[Source records]

::::::::

One subsystem of AGORA2 Hafnia alvei ERR2221402, a genome-scale metabolic model of Hafnia alvei ERR2221402, version 2.01: 26 reactions and 18 genes.
Reactions are grouped by the subsystem they have in other AGORA2 strains.

1. Cobinamide adenyltransferase, EC 2.5.1.17
   ATP + Cobinamide + H+ ⇌ Adenosyl cobinamide + triphosphate(5-)  (cytoplasm)
   Genes: ERR2221402.contigs.RAST.CDS.1374

2. Adenosyl cobinamide kinase, EC 2.7.1.156
   Adenosyl cobinamide + ATP → Adenosyl cobinamide phosphate + ADP + H+  (cytoplasm)
   Genes: ERR2221402.contigs.RAST.CDS.3378

3. Adenosyl cobinamide phosphate guanyltransferase, EC 2.7.1.156
   Adenosyl cobinamide phosphate + GTP + H+ → Adenosine-GDP-cobinamide + Diphosphate  (cytoplasm)
   Genes: ERR2221402.contigs.RAST.CDS.3378

4. Adenosylcobalamin 5-phosphate synthase, EC 3.1.3.73
   Adenosine-GDP-cobinamide + N1-(alpha-D-ribosyl)-5,6-dimethylbenzimidazole → Adenosylcobalamin + GMP + H+  (cytoplasm)
   Genes: ERR2221402.contigs.RAST.CDS.1372

5. Adenosyl cobinamide kinase (GTP), EC 2.7.1.156
   Adenosyl cobinamide + GTP → Adenosyl cobinamide phosphate + GDP + H+  (cytoplasm)
   Genes: ERR2221402.contigs.RAST.CDS.3378

6. NADH cobIIalamin oxidoreductase, EC 1.16.1.4
   2 Cob(I)alamin + H+ + NAD+ ⇌ 2 Cob(II)alamin + NADH  (cytoplasm)
   Genes: ERR2221402.contigs.RAST.CDS.4119

7. precorrin-8X methylmutase, EC 5.4.1.2
   cobalt-precorrin 8 ⇌ Cobyrinate  (cytoplasm)
   Genes: ERR2221402.contigs.RAST.CDS.3363

8. Oxygen Independent coproporphyrinogen-III oxidase, EC 1.3.99.22
   2 S-Adenosyl-L-methionine + Coproporphyrinogen III → 2 CO2 + 2 5-Deoxyadenosine + 2 L-methionine + Protoporphyrinogen IX  (cytoplasm)
   Genes: ERR2221402.contigs.RAST.CDS.224

9. protoporphyrinogen oxidase (anaerobic), EC 1.3.3.4
   3 Fumarate + Protoporphyrinogen IX → Protoporphyrin + 3 Succinate  (cytoplasm)
   Genes: ERR2221402.contigs.RAST.CDS.442

10. cob(I)yrinic acid a,c-diamide adenosyltransferase, EC 2.5.1.17
   ATP + Cob(I)yrinate a,c diamide + H+ → Adenosyl cobyrinate diamide + triphosphate(5-)  (cytoplasm)
   Genes: ERR2221402.contigs.RAST.CDS.1374

11. adenosylcobyric acid synthase (glutamine-hydrolysing), EC 6.3.5.10
   Adenosyl cobyrinate diamide + 4 ATP + 4 L-glutamine + 4 H2O → adenosyl-cobyric acid + 4 ADP + 4 L-glutamate + 4 H+ + 4 phosphate  (cytoplasm)
   Genes: ERR2221402.contigs.RAST.CDS.3377

12. adenosylcobinamide-phosphate synthase, EC 6.3.1.10
   adenosyl-cobyric acid + 1-Aminopropan-2-ol + ATP → Adenosyl cobinamide + ADP + H+ + phosphate  (cytoplasm)
   Genes: ERR2221402.contigs.RAST.CDS.3362

13. adenosylcobinamide-phosphate synthase, EC 6.3.1.10
   adenosyl-cobyric acid + D-1-Aminopropan-2-ol O-phosphate + ATP → Adenosyl cobinamide phosphate + ADP + H+ + phosphate  (cytoplasm)
   Genes: ERR2221402.contigs.RAST.CDS.3362

14. precorrin-3B C17-methyltransferase, EC 2.1.1.131
   S-Adenosyl-L-methionine + Precorrin 3B → S-Adenosyl-L-homocysteine + 3 H+ + Precorrin 4  (cytoplasm)
   Genes: ERR2221402.contigs.RAST.CDS.3369

15. S adenosyl L methionine precorrin 1 C methyltransferase
   S-Adenosyl-L-methionine + Precorrin 1 ⇌ S-Adenosyl-L-homocysteine + dihydrosirohydrochlorin  (cytoplasm)
   Genes: ERR2221402.contigs.RAST.CDS.2103 or ERR2221402.contigs.RAST.CDS.4114

16. S adenosyl L methionine uroporphyrinogen III C methyltransferase
   S-Adenosyl-L-methionine + Uroporphyrinogen III ⇌ S-Adenosyl-L-homocysteine + H+ + Precorrin 1  (cytoplasm)
   Genes: ERR2221402.contigs.RAST.CDS.2103 or ERR2221402.contigs.RAST.CDS.4114

17. precorrin-2 C20-methyltransferase, EC 2.1.1.130
   S-Adenosyl-L-methionine + dihydrosirohydrochlorin → S-Adenosyl-L-homocysteine + H+ + Precorrin 3 A  (cytoplasm)
   Genes: ERR2221402.contigs.RAST.CDS.3372

18. precorrin-4 C11-methyltransferase, EC 2.1.1.133
   S-Adenosyl-L-methionine + Precorrin 4 → S-Adenosyl-L-homocysteine + H+ + Precorrin 5  (cytoplasm)
   Genes: ERR2221402.contigs.RAST.CDS.4137 or ERR2221402.contigs.RAST.CDS.3367

19. precorrin-8X methylmutase, EC 5.4.1.2
   H+ + Precorrin 8 → Hydrogenobyrinate  (cytoplasm)
   Genes: ERR2221402.contigs.RAST.CDS.3363

20. alpha-ribazole 5-phosphate phosphatase, EC 3.1.3.-
   N1-(5-Phospho-alpha-D-ribosyl)-5,6-dimethylbenzimidazole + H2O → phosphate + N1-(alpha-D-ribosyl)-5,6-dimethylbenzimidazole  (cytoplasm)
   Genes: ERR2221402.contigs.RAST.CDS.1373

21. sirohydrochlorin cobaltochelatase, irreversible, EC 4.99.1.3
   Co2+ + sirohydrochlorin → cobalt-precorrin 2 + H+  (cytoplasm)
   Genes: ERR2221402.contigs.RAST.CDS.3371

22. precorrin-2 C20-methyltransferase, EC 2.1.1.130
   S-Adenosyl-L-methionine + cobalt-precorrin 2 → S-Adenosyl-L-homocysteine + cobalt-precorrin 3 + H+  (cytoplasm)
   Genes: ERR2221402.contigs.RAST.CDS.3372

23. precorrin-3B C17-methyltransferase, EC 2.1.1.131
   S-Adenosyl-L-methionine + cobalt-precorrin 3 → S-Adenosyl-L-homocysteine + cobalt-precorrin 4  (cytoplasm)
   Genes: ERR2221402.contigs.RAST.CDS.3369

24. precorrin-4 C11-methyltransferase, EC 2.1.1.133
   S-Adenosyl-L-methionine + cobalt-precorrin 4 → S-Adenosyl-L-homocysteine + cobalt-precorrin 5 + H+  (cytoplasm)
   Genes: ERR2221402.contigs.RAST.CDS.4137 or ERR2221402.contigs.RAST.CDS.3367

25. sirohydrochlorin ferrochelatase, EC 2.1.1.107, 1.3.1.76, 4.99.1.4
   Fe2+ + sirohydrochlorin → 3 H+ + Siroheme  (cytoplasm)
   Genes: ERR2221402.contigs.RAST.CDS.3371 or ERR2221402.contigs.RAST.CDS.2103

26. threonine-phosphate decarboxylase, EC 4.1.1.81
   H+ + L-Threonine O-3-phosphate → D-1-Aminopropan-2-ol O-phosphate + CO2  (cytoplasm)
   Genes: ERR2221402.contigs.RAST.CDS.3360

Genes: ERR2221402.contigs.RAST.CDS.3378, ERR2221402.contigs.RAST.CDS.3362, ERR2221402.contigs.RAST.CDS.3377, ERR2221402.contigs.RAST.CDS.1372, ERR2221402.contigs.RAST.CDS.1374, ERR2221402.contigs.RAST.CDS.4119, ERR2221402.contigs.RAST.CDS.3372, ERR2221402.contigs.RAST.CDS.3369, ERR2221402.contigs.RAST.CDS.4137, ERR2221402.contigs.RAST.CDS.3367, ERR2221402.contigs.RAST.CDS.3363, ERR2221402.contigs.RAST.CDS.224, ERR2221402.contigs.RAST.CDS.2103, ERR2221402.contigs.RAST.CDS.4114, ERR2221402.contigs.RAST.CDS.442, ERR2221402.contigs.RAST.CDS.1373, ERR2221402.contigs.RAST.CDS.3371, ERR2221402.contigs.RAST.CDS.3360

Subsystem: Vitamin B12 metabolism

::::::::

Required work - When you reach the line holding "6. NADH cobIIalamin" in the records above, begin reproducing exactly, stop after the line holding "14. precorrin-3B C17-methyltransferase, EC", and output nothing else.

Answer box -
6. NADH cobIIalamin oxidoreductase, EC 1.16.1.4
   2 Cob(I)alamin + H+ + NAD+ ⇌ 2 Cob(II)alamin + NADH  (cytoplasm)
   Genes: ERR2221402.contigs.RAST.CDS.4119

7. precorrin-8X methylmutase, EC 5.4.1.2
   cobalt-precorrin 8 ⇌ Cobyrinate  (cytoplasm)
   Genes: ERR2221402.contigs.RAST.CDS.3363

8. Oxygen Independent coproporphyrinogen-III oxidase, EC 1.3.99.22
   2 S-Adenosyl-L-methionine + Coproporphyrinogen III → 2 CO2 + 2 5-Deoxyadenosine + 2 L-methionine + Protoporphyrinogen IX  (cytoplasm)
   Genes: ERR2221402.contigs.RAST.CDS.224

9. protoporphyrinogen oxidase (anaerobic), EC 1.3.3.4
   3 Fumarate + Protoporphyrinogen IX → Protoporphyrin + 3 Succinate  (cytoplasm)
   Genes: ERR2221402.contigs.RAST.CDS.442

10. cob(I)yrinic acid a,c-diamide adenosyltransferase, EC 2.5.1.17
   ATP + Cob(I)yrinate a,c diamide + H+ → Adenosyl cobyrinate diamide + triphosphate(5-)  (cytoplasm)
   Genes: ERR2221402.contigs.RAST.CDS.1374

11. adenosylcobyric acid synthase (glutamine-hydrolysing), EC 6.3.5.10
   Adenosyl cobyrinate diamide + 4 ATP + 4 L-glutamine + 4 H2O → adenosyl-cobyric acid + 4 ADP + 4 L-glutamate + 4 H+ + 4 phosphate  (cytoplasm)
   Genes: ERR2221402.contigs.RAST.CDS.3377

12. adenosylcobinamide-phosphate synthase, EC 6.3.1.10
   adenosyl-cobyric acid + 1-Aminopropan-2-ol + ATP → Adenosyl cobinamide + ADP + H+ + phosphate  (cytoplasm)
   Genes: ERR2221402.contigs.RAST.CDS.3362

13. adenosylcobinamide-phosphate synthase, EC 6.3.1.10
   adenosyl-cobyric acid + D-1-Aminopropan-2-ol O-phosphate + ATP → Adenosyl cobinamide phosphate + ADP + H+ + phosphate  (cytoplasm)
   Genes: ERR2221402.contigs.RAST.CDS.3362

14. precorrin-3B C17-methyltransferase, EC 2.1.1.131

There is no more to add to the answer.